:: Listed entries

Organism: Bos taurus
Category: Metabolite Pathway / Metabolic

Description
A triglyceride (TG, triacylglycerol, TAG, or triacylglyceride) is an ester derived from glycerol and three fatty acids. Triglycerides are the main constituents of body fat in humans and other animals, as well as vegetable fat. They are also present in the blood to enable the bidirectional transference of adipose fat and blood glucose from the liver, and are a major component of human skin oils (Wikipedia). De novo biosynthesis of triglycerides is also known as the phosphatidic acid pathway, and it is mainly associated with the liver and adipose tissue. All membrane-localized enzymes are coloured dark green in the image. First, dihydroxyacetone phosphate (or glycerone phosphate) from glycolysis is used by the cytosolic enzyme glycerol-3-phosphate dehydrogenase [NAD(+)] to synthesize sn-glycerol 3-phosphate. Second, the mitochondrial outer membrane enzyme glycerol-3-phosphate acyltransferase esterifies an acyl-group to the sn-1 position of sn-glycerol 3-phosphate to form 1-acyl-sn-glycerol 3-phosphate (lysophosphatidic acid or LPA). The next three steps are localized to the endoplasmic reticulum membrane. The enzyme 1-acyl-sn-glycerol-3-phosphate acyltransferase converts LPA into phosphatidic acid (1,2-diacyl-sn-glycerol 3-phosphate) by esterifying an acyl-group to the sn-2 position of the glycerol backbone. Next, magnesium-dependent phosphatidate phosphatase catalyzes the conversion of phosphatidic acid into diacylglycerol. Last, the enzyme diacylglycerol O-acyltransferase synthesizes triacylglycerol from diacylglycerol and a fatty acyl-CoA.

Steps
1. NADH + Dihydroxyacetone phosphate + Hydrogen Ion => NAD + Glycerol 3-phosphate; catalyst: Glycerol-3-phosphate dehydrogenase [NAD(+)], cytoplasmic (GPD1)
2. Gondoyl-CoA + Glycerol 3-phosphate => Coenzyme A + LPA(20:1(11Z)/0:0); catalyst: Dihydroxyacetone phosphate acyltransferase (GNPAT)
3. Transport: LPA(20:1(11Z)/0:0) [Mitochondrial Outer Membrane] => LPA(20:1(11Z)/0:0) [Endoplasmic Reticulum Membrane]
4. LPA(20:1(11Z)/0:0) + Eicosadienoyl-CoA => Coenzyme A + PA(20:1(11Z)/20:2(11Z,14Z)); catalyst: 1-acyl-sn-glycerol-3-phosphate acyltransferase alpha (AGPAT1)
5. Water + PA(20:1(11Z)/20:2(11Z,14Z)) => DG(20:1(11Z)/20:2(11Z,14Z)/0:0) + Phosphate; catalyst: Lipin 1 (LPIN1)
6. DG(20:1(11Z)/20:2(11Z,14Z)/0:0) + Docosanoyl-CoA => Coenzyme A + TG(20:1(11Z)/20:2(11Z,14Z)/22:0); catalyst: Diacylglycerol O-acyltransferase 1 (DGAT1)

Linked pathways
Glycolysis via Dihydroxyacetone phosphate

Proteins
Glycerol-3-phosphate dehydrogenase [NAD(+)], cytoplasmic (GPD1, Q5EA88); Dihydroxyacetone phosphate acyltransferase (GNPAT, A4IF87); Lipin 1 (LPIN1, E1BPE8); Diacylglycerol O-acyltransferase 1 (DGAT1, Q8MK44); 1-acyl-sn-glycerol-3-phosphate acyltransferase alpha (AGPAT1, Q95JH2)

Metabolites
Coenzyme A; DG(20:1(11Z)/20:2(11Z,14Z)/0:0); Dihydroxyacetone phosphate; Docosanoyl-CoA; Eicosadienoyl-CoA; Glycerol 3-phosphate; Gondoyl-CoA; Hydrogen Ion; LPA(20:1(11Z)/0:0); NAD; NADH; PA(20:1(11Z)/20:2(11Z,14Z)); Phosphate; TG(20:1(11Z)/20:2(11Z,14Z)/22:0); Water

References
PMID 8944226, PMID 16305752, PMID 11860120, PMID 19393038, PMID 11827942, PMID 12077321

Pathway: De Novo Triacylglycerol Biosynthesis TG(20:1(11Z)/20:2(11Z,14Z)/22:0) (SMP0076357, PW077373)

::::

• _To do_: Every line from the one that has "alpha (AGPAT1, Q95JH2)" down to the last line above must be written out exactly, with both ends included and nothing else.

• _Response to the exercise_:
Glycerol-3-phosphate dehydrogenase [NAD(+)], cytoplasmic (GPD1, Q5EA88); Dihydroxyacetone phosphate acyltransferase (GNPAT, A4IF87); Lipin 1 (LPIN1, E1BPE8); Diacylglycerol O-acyltransferase 1 (DGAT1, Q8MK44); 1-acyl-sn-glycerol-3-phosphate acyltransferase alpha (AGPAT1, Q95JH2)

Metabolites
Coenzyme A; DG(20:1(11Z)/20:2(11Z,14Z)/0:0); Dihydroxyacetone phosphate; Docosanoyl-CoA; Eicosadienoyl-CoA; Glycerol 3-phosphate; Gondoyl-CoA; Hydrogen Ion; LPA(20:1(11Z)/0:0); NAD; NADH; PA(20:1(11Z)/20:2(11Z,14Z)); Phosphate; TG(20:1(11Z)/20:2(11Z,14Z)/22:0); Water

References
PMID 8944226, PMID 16305752, PMID 11860120, PMID 19393038, PMID 11827942, PMID 12077321

Pathway: De Novo Triacylglycerol Biosynthesis TG(20:1(11Z)/20:2(11Z,14Z)/22:0) (SMP0076357, PW077373)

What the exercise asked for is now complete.